CFC2023

Keynote

CLDERA: Developing a Novel Foundational Approach for Attributing Localized Source Forcings in the Climate

  • Bull, Diana (Sandia National Laboratories)
  • Peterson, Kara (Sandia National Laboratories)
  • Tezaur, Irina (Sandia National Laboratories)
  • Shand, Lyndsay (Sandia National Laboratories)
  • Swiler, Laura (Sandia National Laboratories)

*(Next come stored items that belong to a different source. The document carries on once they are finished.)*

Organism: Homo sapiens
Source: Enrichr library Rummagene signatures
Set type: gene sets mined from supplementary tables of open-access papers
Resource: https://rummagene.com/

Labelled up (33):
- ATM (ATM serine/threonine kinase)
- ATR (ATR checkpoint kinase)
- CAMK2A (calcium/calmodulin dependent protein kinase II alpha)
- CDK1 (cyclin dependent kinase 1)
- CDK2 (cyclin dependent kinase 2)
- CDK5 (cyclin dependent kinase 5)
- CLK1 (CDC like kinase 1)
- DAPK1 (death associated protein kinase 1)
- GRK2 (G protein-coupled receptor kinase 2)
- GRK4 (G protein-coupled receptor kinase 4)
- HIPK2 (homeodomain interacting protein kinase 2)
- MAP2K1 (mitogen-activated protein kinase kinase 1)
- MAP2K6 (mitogen-activated protein kinase kinase 6)
- MAPK1 (mitogen-activated protein kinase 1)
- MAPK13 (mitogen-activated protein kinase 13)
- MAPK3 (mitogen-activated protein kinase 3)
- MAPK9 (mitogen-activated protein kinase 9)
- NEK2 (NIMA related kinase 2)
- PAK1 (p21 (RAC1) activated kinase 1)
- PAK2 (p21 (RAC1) activated kinase 2)
- PAK3 (p21 (RAC1) activated kinase 3)
- PKD1 (polycystin 1, transient receptor potential channel interacting)
- PRKAA1 (protein kinase AMP-activated catalytic subunit alpha 1)
- PRKAA2 (protein kinase AMP-activated catalytic subunit alpha 2)
- PRKCA (protein kinase C alpha)
- PRKCB (protein kinase C beta)
- PRKCG (protein kinase C gamma)
- PRKDC (protein kinase, DNA-activated, catalytic subunit)
- RPS6KA1 (ribosomal protein S6 kinase A1)
- SGK1 (serum/glucocorticoid regulated kinase 1)
- TLK1 (tousled like kinase 1)
- TLK2 (tousled like kinase 2)
- TTK (TTK protein kinase)

Gene list: PMC10081281-media-3.xlsx-E420K Up-Id
Study: PMC10081281
Organism: Dictyostelium discoideum
Source: Gene Ontology annotations
Aspect: biological process
Evidence codes: IBA biological aspect of ancestor; IEA electronic annotation

Genes annotated directly (3):
- selk (selenoprotein K): involved in, IBA
- DDB_G0281489 (hypothetical protein): involved in, IEA; IBA
- DDB_G0280235 (DUF1682 family protein): involved in, IEA

GO term: endoplasmic reticulum calcium ion homeostasis
Any process involved in the maintenance of an internal steady state of calcium ions within the endoplasmic reticulum of a cell or between the endoplasmic reticulum and its surroundings.
Identifier: GO:0032469
Synonyms: calcium ion homeostasis in endoplasmic reticulum; calcium ion homeostasis in ER; endoplasmic reticulum calcium ion concentration regulation; ER calcium ion concentration regulation; ER calcium ion homeostasis; regulation of calcium ion concentration in endoplasmic reticulum
Parent terms: is a intracellular calcium ion homeostasis
PD242772
Homo sapiens, Probes & Drugs

Targets (5):
- MAPT (microtubule associated protein tau): biochemical pActivity 5.45
- NPC1 (NPC intracellular cholesterol transporter 1): biochemical pActivity 5.45
- RAB9A (RAB9A, member RAS oncogene family): biochemical pActivity 5.9
- RORC (RAR related orphan receptor C): biochemical pActivity 4.95
- SMN1 (survival of motor neuron 1, telomeric): biochemical pActivity 4.9
Relations of Homo sapiens ANXA9 in MSigDB transcription factor motif sets, through Pathway Commons

ANXA9 has its expression controlled by EBF2; ESRRA; MAZ; SMAD3; SREBF1; TCF3.
AT3G47540, DRS1, ACI1, AT1G77122, SKOR, MAA3, FUT12, IPK2a, AT1G75890, AT3G28200, AT1G29160, PYL13, APR2, AT1G32570, OGG1, AT5G25070, PRA1.E, ALPHA-VPE, RARE1, AT3G04650, UCP3, AT4G15820, AT2G41760, VND1, AT5G16235,
AT5G64640, AT3G62360, RLP45, AT5G40645, AT3G06570, AT2G06000, AT5G10710, AT1G51550, SNF7.1, AT1G29030, AT4G25070, AT1G42430, AT3G52260, AT4G03950, AT1G45110, PERK14, TCP8, AT5G05550, AT2G47370, CYP89A2, FEY, SK13, AGP20, AT1G07070, AT4G21065,
AT1G65230, RAP2.9, AT2G41130, MRH2, OTP43, MPK17, AT1G15150, AT4G08540, AT2G23321, HK5, AT1G47389, CEN2, PSAH-1, AT5G09655, UDG4, AT5G09560, FRI, AT3G58020, AT2G47380, HEB1, AT4G05091, PIP1;5, ABCB20, AT3G12345, AT1G32420,
GLIP6, AT1G77570, AT4G11655, AT3G61930, AT1G19900, AT2G34970, AT1G29950, AT1G02330, TAPX, AT5G04160, AT1G23250, AT1G68580, AGO1, AT5G40847, CINV1, AT2G39630, AT1G62181, AT3G48490, AT1G31870, AT5G20370, 2-Cys Prx B, DDB2, AT5G57410, AT5G27860, ATVPS33,
EDA10, DI21, PBD2, AT3G58795, AT5G03460, AT4G35725, AT4G02160, AT5G03660, AT2G04090, AT3G46080, HIT1, HB-7, PCR1, AT2G06562, AT1G48570, GAUT3, AT1G15970, AT1G80580, AT4G20760, AT2G31410, LTP, AT5G03090, AT3G03460, NAC004, AT3G02930,
AT1G53330, PABN1, AT4G17760, CYP71A19, AT4G12060, AT3G47610, AT3G58480, AT3G44830, AT1G44920, CSP41A, FTRA1, AT3G60410, AT1G49170, EMB3143, CKX3, GPP1, DEG15, AT1G47497, IAR4, POK2, GAPCP-2, GRF6, COL5, AT3G07250, HRD,
AT5G19050, PHB3, AT1G51580, AT5G51770, AT5G59070, AT5G18525, AT3G45310, AT3G05570, AtCaN2, WRKY7, AT4G12240, DAU2, MYB25, AT5G09540, AT4G16748, AT3G48620, MAP1B, AT1G67785, AT3G50140, AT2G36130, sks5, AT1G19960, AT1G15230, AT5G04000, AT1G44224,
AT3G45490, AT4G18465, AT3G41979, E2F3, AT1G77420, AT4G11745, AT2G13440, Y14, PSB27, AFH14, KAT3, AT5G59960, RPT6A, PRF1, AT3G25805, AT3G09410, AT1G78990, IMS1, AT5G19900, AT5G16285, AT5G67411, AT5G64541, PUB24, AT3G13030, AT3G02420,
CSLB01, AT4G33355, AOX1A, AT5G20060, AT5G63085, BZIP25, AT5G22730, AT1G20300, AT5G10625, AT1G04590, LACS6, GLY1, DAA1, AT5G55220, UGT85A5, AT5G16860, AT5G22870, AT5G67290, AT5G49560, AT3G55680, ELF9, TMN1, AT2G05760, LEW3, AT2G01021,
UNE18, AT5G65615, AT3G22980, UMAMIT44, AT5G09380, AT3G21140, ENO1, GCL2, AT2G41640, AT1G15930, AT2G07363, ABCG32, AT2G23060, AT5G06810, AT1G51370, TRM25, AT4G04925, LFR, XIC, PTP1, AT5G03010, AT1G03940, AT2G27290, MS5, AT4G09160,
ORP1A, bZIP16, AT4G39700, AT3G05937, ZFP8, DFO, AT4G33940, CHR40, PDS1, AT4G00342, AT4G13820, AT2G20920, AT3G10526, AT3G27416, ALKBH2, AT3G07340, AT1G53633, AT5G57535, CLH1, AT1G04770, AT1G27135, AT5G65340, AT4G19900, AT4G08867, AT3G04854,
MKK5, AT4G17540, RABH1a, AT1G71140, AT1G19680, AT3G45880, ERL2, AT3G57570, AMT1;3, AT5G64710, AT1G13390, AT5G50780, AT5G67090, AGP23, AT2G02835, AT5G10410, AT3G27330, AT5G44220, AT5G51900, XTH12, AT1G73050, EFS, SHH2, ELO3, AT3G10680,
AT2G21237, MKK7, AT4G21310, AT5G18800, AT5G22070, AT5G64320, LCBK2, AT2G41225, AT3G52105, AT3G28330, AT2G45920, AT1G26100, AT5G34869, RAD51C, AT5G50860, UBP7, NF-YB12, PDE312, MIR845a, AT1G30890, AT5G61865, AT5G07152, AT5G62650, AT5G24690, AT2G23540,
PYRB, AT3G51450, AT3G41761, AT3G03150, AT2G23110, ATS2, AT1G72160, eIFiso4G2, AT2G44640, AT3G61560, AT3G19400, RAB18, AT2G46900, AT1G13350, AT1G04445, GPAT6, AT1G18270, ROC3, AT1G63980, ICK1, AT5G55610, AT2G21190, AK-LYS1, AT3G03456, SAR1,
MIR162a, AT5G24570, AT3G03160, AT4G01575, AT3G11450, AT3G54100, NF-YA6, SMT1, AT1G74780, AT5G49430, RAB1C, AT1G12170, UBC28, AT1G51570, AT5G43245, PRMT10, AT4G19130, AT3G13882, AT3G62200, ABCI7, AT3G62370, AT2G37320, AT4G23103, MEE12, TT5,
AT5G11230, HDG12, AT5G07890, AT2G18400, AT5G61412, AT3G24506, AT3G42660, AT4G25170, AT4G22350, RALFL25, HLS1, WRKY58, PK1, ASHR2, PSKR2, AT2G44630, NDL1, AT3G56470, AT5G38990, HVA22K, AT1G03810, AT1G16270, AT2G40600, PEP, AT5G19680,
ERF14, AT5G63690, AT1G47310, PAL1, AT1G64618, NUDX25, TET13, AT4G07932, AT5G60030, AT5G49435, AT2G18200, AT1G33860, GIK, EMB2771, AT3G19360, RDM1, GCH, AT5G63080, AT2G23672, EMB2421, AT5G14720, AT2G02370, RPE, AT1G14470, AT5G65550,
AT4G31340, AT5G60460, UGT85A7, AT5G25990, AT5G43420, AT1G71180, SCO1, AT1G77480, AT5G66860, HKL1, AT1G19210, CAT6, AT3G50790, GulLO4, UBP2, AT5G54540, AT5G28615, ROPGEF12, emb1473, AT3G55600, ACD11, AT4G28180, ERF11, AT1G15530, AT1G79070,
CIPK7, B73, AVA-P4, AT5G30495, AT5G32470, Cand7, AT3G06390, AT5G13920, AT5G51980, MED22B, AT1G65070, GLX1, AT5G37050, AT5G45200, AT4G30780, AT5G27980, AT2G10608, SYP42, AT1G44770, UGT88A1, AGL93, AT4G39986, AT1G10980, AT2G37362, HSF1,
AT4G38040, AT1G14345, AT3G56830, AT1G72170, AT2G45315, AT3G05545, AT2G46250, LSU1

Regulon: ERF7 binding targets
Family: AP2EREBP
Product: ethylene response factor 7
GEO sample: GSM1925106
Gene set: BL1834 (CAMK4)
Species: Homo sapiens
Database: Harmonizome dataset NURSA Protein Complexes
Set type: protein complex
Association: protein-protein complex associations by identification of protein in complex recovered using IP-MS
Measurement: protein complex by immuno-precipitation followed by mass spectrometry

Genes (56):
ABI2, ACTG2, ARHGAP6, CALML3, CDK4, CEP350, CIMAP2, CLTCL1, CYFIP1, DCD, DDX17, DENND2D, DNAH2, DSP, EEF1A2, ESCO2, EXOSC9, FLNA, GET3, HELB, HNRNPU, HSPA1B, HSPA1L, HSPA2, HSPA5,
HSPA6, HSPA8, HSPB1, IGBP1, JUP, KIRREL2, MAP4, MTM1, NME8, NUCLEOLIN, NUMA1, PCBP1, PEX13, POLDIP3, PRPF19, RAB38, RPL8, RPLP0, RPS2, RPS4Y1, SACK1G, SH3PXD2B, TARDBP, TKTL1, TOP2A,
TUBA3E, TUBB, TUBB2A, TUBB4B, XRCC6, ZC3H7B
Organism: Mus musculus
Source: Mouse Genome Informatics, Mammalian Phenotype annotations of single-gene genotypes

Genes whose perturbation gives this phenotype (11):
- Lmnb1 (lamin B1): Lmnb1<tm1Yxz>/Lmnb1<tm1Yxz> PMID:22116031
- Erbb2 (erb-b2 receptor tyrosine kinase 2): Erbb2<tm4(Erbb2)Mul>/Erbb2<tm1Haus> PMID:15496447; Erbb2<tm6(Erbb2)Mul>/Erbb2<tm1Haus> PMID:15496447; Erbb2<tm7(Erbb2)Mul>/Erbb2<tm1Haus> PMID:15496447
- Unc5c (unc-5 netrin receptor C): Unc5c<rcmTg(Ucp)1.23Kz>/Unc5c<rcmTg(Ucp)1.23Kz> PMID:16723533
- Cpeb4 (cytoplasmic polyadenylation element binding protein 4): Cpeb4<tm1a(EUCOMM)Wtsi>/Cpeb4<tm1a(EUCOMM)Wtsi> PMID:27381259
- Clp1 (CLP1, cleavage and polyadenylation factor I subunit): Clp1<tm1.1Pngr>/Clp1<tm1.1Pngr> PMID:23474986
- Stac3 (SH3 and cysteine rich domain 3): Stac3<tm1a(KOMP)Wtsi>/Stac3<tm1a(KOMP)Wtsi> PMID:23818578
- Ecel1 (endothelin converting enzyme-like 1): Ecel1<tm1Hiki>/Ecel1<tm1Hiki> PMID:20484637
- Chrng (cholinergic receptor, nicotinic, gamma polypeptide): Chrng<tm1(Chrne)Mknn>/Chrng<tm1(Chrne)Mknn> PMID:15905852
- Clip3 (CAP-GLY domain containing linker protein 3): Clip3<tm1.1Ics>/Clip3<tm1.1Ics> PMID:23482493
- Srrm4 (serine/arginine repetitive matrix 4): Srrm4<tm1b(EUCOMM)Wtsi>/Srrm4<tm1b(EUCOMM)Wtsi> PMID:25838543
- Musk (muscle, skeletal, receptor tyrosine kinase): Musk<tm1.2Ics>/Musk<tm1.2Ics> PMID:25810523

Phenotype: abnormal phrenic nerve innervation pattern to diaphragm
any changes in the placement, morphology or number of the portion of phrenic nerve fibers providing motor supply to the diaphragm
Identifier: MP:0012055
Parent terms: is a abnormal motor neuron innervation pattern; is a abnormal innervation pattern to muscle; is a abnormal phrenic nerve innervation pattern
AP000936.1, AP005329.3, AP1M2, AP1S2, AP2A1, AP2B1, AP3D1, AP3S1, AP4M1, AP5Z1, APBB3, APMAP, APPL2, APTX, AQR, ARB2A, ARFIP1, ARFIP2, ARHGAP11B-DT, ARHGAP12, ARHGEF18, ARHGEF37, ARID3B, ARID4A, ARK2N,
ARL16, ARMC5, ARMH4, ARPC3, ARPC4, ARPC4-TTLL3, ARPC5L, ARRDC4, ASB16-AS1, ATF4, ATG101, ATG12, ATG13, ATG16L1, ATG5, ATP13A1, ATP13A4, ATP5PF, ATP6V1D, ATP6V1E1, ATP6V1H, ATP8B1-AS1, ATPSCKMT, ATXN2L, AUP1,
AXDND1, B3GALT6, B9D1, BABAM1, BAG4, BANF1, BAZ2A, BBIP1, BCL2L1, BCL2L13, BECN1, BIN3, BLCAP, BLOC1S1, BLOC1S3, BLOC1S5, BLOC1S5-TXNDC5, BLZF1, BMS1P4-AGAP5, BNIP1, BORA, BORCS8, BRAP, BRCA1, BRMS1,
BROX, BSCL2, BTF3L4, BUD31, BZW1, C10orf143, C11orf52, C12orf76, C15orf62, C18orf32, C19orf25, C19orf44, C1D, C1orf220, C1orf52, C22orf23, C2CD2L, C4orf33, C6orf62, C8orf44, C9orf72, CABLES2, CACTIN, CAGE1, CALR3,
CAPN10, CARD8, CARS1, CATSPERD, CATSPERG, CBLL1, CBLL1-AS1, CCAR2, CCDC137, CCDC148, CCDC174, CCDC18, CCDC28A, CCDC28A-AS1, CCDC38, CCDC47, CCDC61, CCDC7, CCDC71, CCDC9, CCDC97, CCNDBP1, CCNG2, CCNI, CCT5,
CCZ1P1, CD164, CD2BP2, CDC123, CDC40, CDC42SE1, CDC45, CDCA5, CDIN1, CDIPT, CDIPTOSP, CDK10, CDK11A, CDK11B, CDK12, CDK7, CDK9, CDKL3, CDKN2C, CDNF, CEBPZ, CENPL, CENPP, CENPQ, CENPT,
CEP120, CEP152, CEP164, CEP192, CEP44, CEP70, CEP89, CEP95, CES2, CETN3, CFAP20, CFAP52, CFAP68, CFL1, CGGBP1, CHCHD2, CHCHD5, CHD8, CHFR, CHMP1A, CHMP1B, CHMP4A, CHMP4B, CHP1, CHURC1,
CHURC1-FNTB, CIAO2A, CIAO2B, CIAPIN1, CIDECP1, CIRBP, CIRSR, CKS1B, CKS2, CLASRP, CLEC4OP, CLHC1, CLK3, CLN3, CLP1, CLPTM1, CLPTM1L, CLTA, CNBD2, CNDP2, CNST, CNTD1, COA3, COASY, COG3,
COIL, COMMD5, COMMD6, COP1, COPA, COPB2, COPB2-DT, COPE, COPG1, COPS5, COPS7A, COQ5, COQ9, CORO7, COX14, COX15, COX16, COX17, COX7A2, COX8A, CPNE1, CPSF7, CRADD, CRB3, CREBRF,
CSNK1A1, CSNK1G1, CSPP1, CSTF2, CTR9, CTU1, CUTA, CUTC, CWC22, CWC25, CWF19L1, CYB561D2, CYB5R4, CYBC1, CYCS, CYP51A1, DARS2, DAZAP2, DBP, DBR1, DCAF6, DCLRE1C, DCPH1, DDIAS, DDX11,
DDX11-AS1, DDX18, DDX19B, DDX21, DDX23, DDX28, DDX39A, DDX39B, DDX39B-AS1, DDX42, DDX49, DDX5, DDX56, DEDD, DELE1, DENR, DEPDC5, DERL1, DGUOK, DHFR2, DHODH, DHX16, DHX33, DHX37, DHX40,
DIAPH1, DIAPH1-AS1, DIDO1, DIS3, DLGAP5, DLL1, DMAC2, DMXL2, DNAAF4, DNAAF4-CCPG1, DNAJA3, DNAJC14, DNAJC7, DNLZ, DNM2, DNTTIP1, DOCK4, DPAGT1, DPH3, DPM1, DPM2, DPM3, DPP3, DPP9, DR1,
DRC9, DUS2, DXO, DYNC2I2, DYNC2LI1, DYNLRB2, E2F4, EAF1, EAF2, EBLN3P, EDEM2, EEF1A1P23, EEF1AKMT3, EEF1B2, EFCAB6, EFCAB6-DT, EFCAB7, EIF1AD, EIF2AK3, EIF2AK3-DT, EIF2B1, EIF2S1, EIF3D, EIF3H, EIF3I,
EIF4E2, EIF5A, EIF6, EIPR1, ELAC2, ELF1, ELK4, ELL, ELOF1, ELP3, EMC1, EMC3, EMC4, EMC7, EME1, EMSY, EMSY-DT, ENO1, ENO1-AS1, ENSG00000064489, ENSG00000100101, ENSG00000105793, ENSG00000120341, ENSG00000120709, ENSG00000140650,
ENSG00000163156, ENSG00000166272, ENSG00000174840, ENSG00000176700, ENSG00000180385, ENSG00000188002, ENSG00000196295, ENSG00000197912, ENSG00000213904, ENSG00000215067, ENSG00000223478, ENSG00000223734, ENSG00000223745, ENSG00000224467, ENSG00000227671, ENSG00000227775, ENSG00000229388, ENSG00000231304, ENSG00000233937, ENSG00000234494, ENSG00000235214, ENSG00000236021, ENSG00000236269, ENSG00000236617, ENSG00000236677,
ENSG00000240790, ENSG00000242337, ENSG00000243024, ENSG00000247199, ENSG00000248925, ENSG00000251298, ENSG00000254692, ENSG00000254860, ENSG00000255139, ENSG00000255507, ENSG00000255517, ENSG00000256100, ENSG00000256566, ENSG00000256591, ENSG00000256861, ENSG00000257379, ENSG00000257489, ENSG00000257921, ENSG00000258017, ENSG00000258311, ENSG00000258568, ENSG00000258674, ENSG00000258704, ENSG00000258790, ENSG00000258924,
ENSG00000259242, ENSG00000259867, ENSG00000260219, ENSG00000260404, ENSG00000260927, ENSG00000261002, ENSG00000261067, ENSG00000261242, ENSG00000261459, ENSG00000261832, ENSG00000261886, ENSG00000262099, ENSG00000262633, ENSG00000267002, ENSG00000267261, ENSG00000267340, ENSG00000267852, ENSG00000268750, ENSG00000268790, ENSG00000269307, ENSG00000269590, ENSG00000269859, ENSG00000270024, ENSG00000271853, ENSG00000272104,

Please login to view abstract download link

The ability to distinguish the impacts of intervention, anthropogenic climate change, and natural variability, as well as to quantify the proportion of impacts attributable to each, will become increasingly important as the effects of climate change compound and decision-makers must plan for future mitigation and adaptation scenarios. Due to the innate complexity of the climate, enough data must be available to overcome large sources of variability and uncover complex, often nonlinear, correlations. This is an underlying hurdle to the successful discovery of source-impact relationships. Addressing this challenging problem requires integrating foundational research to improve the intelligibility of Earth System Models (ESMs) and fusing disparate observational data sources in order to bridge the gap between observations and models and enable reliable attribution. In this talk, we will provide an overview of the CLDERA (CLimage impact: Determing Etiology thRough pAthways) project at Sandia National Laboratories, which aims to develop methods to enable the discovery of pathways between sources and impacts in simulated and observational data. The uncovered pathways elucidate connective relationships, enabling a deeper understanding of cause and effect in the climate, and offer much needed constraints for the inverse attribution problem. Using the 1991 eruption of Mt. Pinatubo, a Stratospheric Aerosol Injection (SAI) event, as an exemplar, we are developing novel computational modeling techniques using the U.S. Department of Energy’s Energy Exascale Earth System Model (E3SM) in combination with multivariate statistical techniques applied to large-scale observational data in order to provide constraints for the attribution of impacts from the eruption. A brief overview of the aims of CLDERA along with descriptions of analytical techniques we are pursuing and some early results will be provided.